La complexité de la succession dont argue l’office notartial ne saurait, au sens de la cour, justifier un tel dépassement du délai légal de 6 mois pour effectuer cette déclaration. Si une attestation apporte bien la preuve que la représentante légale des héritiers a été informée des risques inhérents au dépassement du délai légal de déclaration, un tel écrit ne saurait en aucune manière exonérer lofficier public de sa responsabilité. Les juges reconnaissent ensuite que l’officier public a manqué à son obligation de conseil en n’invitant que trop tard la représentante légale à verser un acompte à l’administration fiscale. Ainsi, si le notaire a bien donné le conseil adéquat, il ne l’a délivré que tardivement. La cour insiste sur la diligence des héritiers dans la transmission des informations nécessaires au dépôt de la déclaration de succession, leur avocat étant directement en relation avec le notaire. Ce dernier disposait alors de tous les éléments nécessaires pour remplir sa mission en déclarant la succession en temps utiles.

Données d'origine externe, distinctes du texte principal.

Organism: Candidatus Desulfofervidus auxilii. Proteins placed by automatic annotation (unreviewed entries).

Sub-pathway: 2-oxobutanoate from pyruvate
Step 1 of 3: (R)-citramalate synthase (EC 2.3.3.21). Genes: HS1_002493 (A0A7U4QMV4)
  pyruvate + acetyl-CoA + H2O = (3R)-citramalate + CoA + H(+) [RHEA:19045]

Sub-pathway: L-isoleucine from 2-oxobutanoate
Step 1 of 4: acetolactate synthase (EC 2.2.1.6). Genes: HS1_000343 (A0A7U4TGV0), HS1_000344 (A0A7U4THE5)
  2 pyruvate + H(+) = (2S)-2-acetolactate + CO2 [RHEA:25249]
Step 2 of 4: ketol-acid reductoisomerase (NADP(+)) (EC 1.1.1.86); ketol-acid reductoisomerase [NAD(P)(+)] (EC 1.1.1.383). Genes: ilvC (HS1_000342, A0A7U4QIT7)
  (2R)-2,3-dihydroxy-3-methylbutanoate + NADP(+) = (2S)-2-acetolactate + NADPH + H(+) [RHEA:22068]
  (2R,3R)-2,3-dihydroxy-3-methylpentanoate + NADP(+) = (S)-2-ethyl-2-hydroxy-3-oxobutanoate + NADPH + H(+) [RHEA:13493]
Step 3 of 4: dihydroxy-acid dehydratase (EC 4.2.1.9). Genes: ilvD (HS1_001780, A0A7U4TI28)
  (2R,3R)-2,3-dihydroxy-3-methylpentanoate = (S)-3-methyl-2-oxopentanoate + H2O [RHEA:27694]
  (2R)-2,3-dihydroxy-3-methylbutanoate = 3-methyl-2-oxobutanoate + H2O [RHEA:24809]
Step 4 of 4: branched-chain-amino-acid transaminase (EC 2.6.1.42). Genes: ilvE (HS1_001329, A0A7U4TID0)
  L-isoleucine + 2-oxoglutarate = (S)-3-methyl-2-oxopentanoate + L-glutamate [RHEA:24801]
  L-valine + 2-oxoglutarate = 3-methyl-2-oxobutanoate + L-glutamate [RHEA:24813]
  L-leucine + 2-oxoglutarate = 4-methyl-2-oxopentanoate + L-glutamate [RHEA:18321]

Pathway: L-isoleucine biosynthesis (amino-acid biosynthesis) in Candidatus Desulfofervidus auxilii.
L-isoleucine biosynthesis in Flavisolibacter tropicus

Class: Amino-acid biosynthesis. Proteins placed by automatic annotation (unreviewed entries).

Sub-pathway: 2-oxobutanoate from L-threonine
Step 1 of 1: threonine ammonia-lyase (EC 4.3.1.19). Genes: ilvA (SY85_03455, A0A172TSF3)
  L-threonine = 2-oxobutanoate + NH4(+) [RHEA:22108]

Sub-pathway: L-isoleucine from 2-oxobutanoate
Step 1 of 4: acetolactate synthase (EC 2.2.1.6). Genes: SY85_03445 (A0A172TRJ7), SY85_03440 (A0A172TRN3)
  2 pyruvate + H(+) = (2S)-2-acetolactate + CO2 [RHEA:25249]
Step 3 of 4: dihydroxy-acid dehydratase (EC 4.2.1.9). Genes: ilvD (SY85_03435, A0A172TRI2)
  (2R,3R)-2,3-dihydroxy-3-methylpentanoate = (S)-3-methyl-2-oxopentanoate + H2O [RHEA:27694]
  (2R)-2,3-dihydroxy-3-methylbutanoate = 3-methyl-2-oxobutanoate + H2O [RHEA:24809]
Step 4 of 4: branched-chain-amino-acid transaminase (EC 2.6.1.42). Genes: ilvE (SY85_03430, A0A172TRS4), SY85_06250 (A0A172TT37)
  L-isoleucine + 2-oxoglutarate = (S)-3-methyl-2-oxopentanoate + L-glutamate [RHEA:24801]
  L-leucine + 2-oxoglutarate = 4-methyl-2-oxopentanoate + L-glutamate [RHEA:18321]
  L-valine + 2-oxoglutarate = 3-methyl-2-oxobutanoate + L-glutamate [RHEA:24813]

Not placed at a step:
Other members. Genes: SY85_03450 (A0A172TRS8)
L-isoleucine biosynthesis in Rothia nasimurium

Class: Amino-acid biosynthesis. Proteins placed by automatic annotation (unreviewed entries).

Sub-pathway: L-isoleucine from 2-oxobutanoate
Step 1 of 4: acetolactate synthase (EC 2.2.1.6). Genes: A7979_01785 (A0A1Y1RR31), A7979_01790 (A0A1Y1RR81)
  2 pyruvate + H(+) = (2S)-2-acetolactate + CO2 [RHEA:25249]
Step 2 of 4: ketol-acid reductoisomerase (NADP(+)) (EC 1.1.1.86); ketol-acid reductoisomerase [NAD(P)(+)] (EC 1.1.1.383). Genes: ilvC (A7979_01780, A0A1Y1RR21)
  (2R)-2,3-dihydroxy-3-methylbutanoate + NADP(+) = (2S)-2-acetolactate + NADPH + H(+) [RHEA:22068]
  (2R,3R)-2,3-dihydroxy-3-methylpentanoate + NADP(+) = (S)-2-ethyl-2-hydroxy-3-oxobutanoate + NADPH + H(+) [RHEA:13493]
Step 3 of 4: dihydroxy-acid dehydratase (EC 4.2.1.9). Genes: ilvD (A7979_05475, A0A1Y1RP59)
  (2R)-2,3-dihydroxy-3-methylbutanoate = 3-methyl-2-oxobutanoate + H2O [RHEA:24809]
  (2R,3R)-2,3-dihydroxy-3-methylpentanoate = (S)-3-methyl-2-oxopentanoate + H2O [RHEA:27694]
Step 4 of 4: branched-chain-amino-acid transaminase (EC 2.6.1.42). Genes: A7979_01705 (A0A1Y1RR76)
  L-valine + 2-oxoglutarate = 3-methyl-2-oxobutanoate + L-glutamate [RHEA:24813]
  L-isoleucine + 2-oxoglutarate = (S)-3-methyl-2-oxopentanoate + L-glutamate [RHEA:24801]
  L-leucine + 2-oxoglutarate = 4-methyl-2-oxopentanoate + L-glutamate [RHEA:18321]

L’argument selon lequel ce manquement aux obligations du professionnel n’est pas lié au préjudice des héritiers est invalide. En effet, il n’est pas établi que les ayants droit n’auraient pas été en mesure de verser l’acompte nécessaire afin de prévenir toute pénalité de retard. Le montant des dommages et intérêts est cependant limité en appel, la cour prenant en compte le fait que les héritiers ont bénéficié des sommes dues à l’administration durant plusieurs années.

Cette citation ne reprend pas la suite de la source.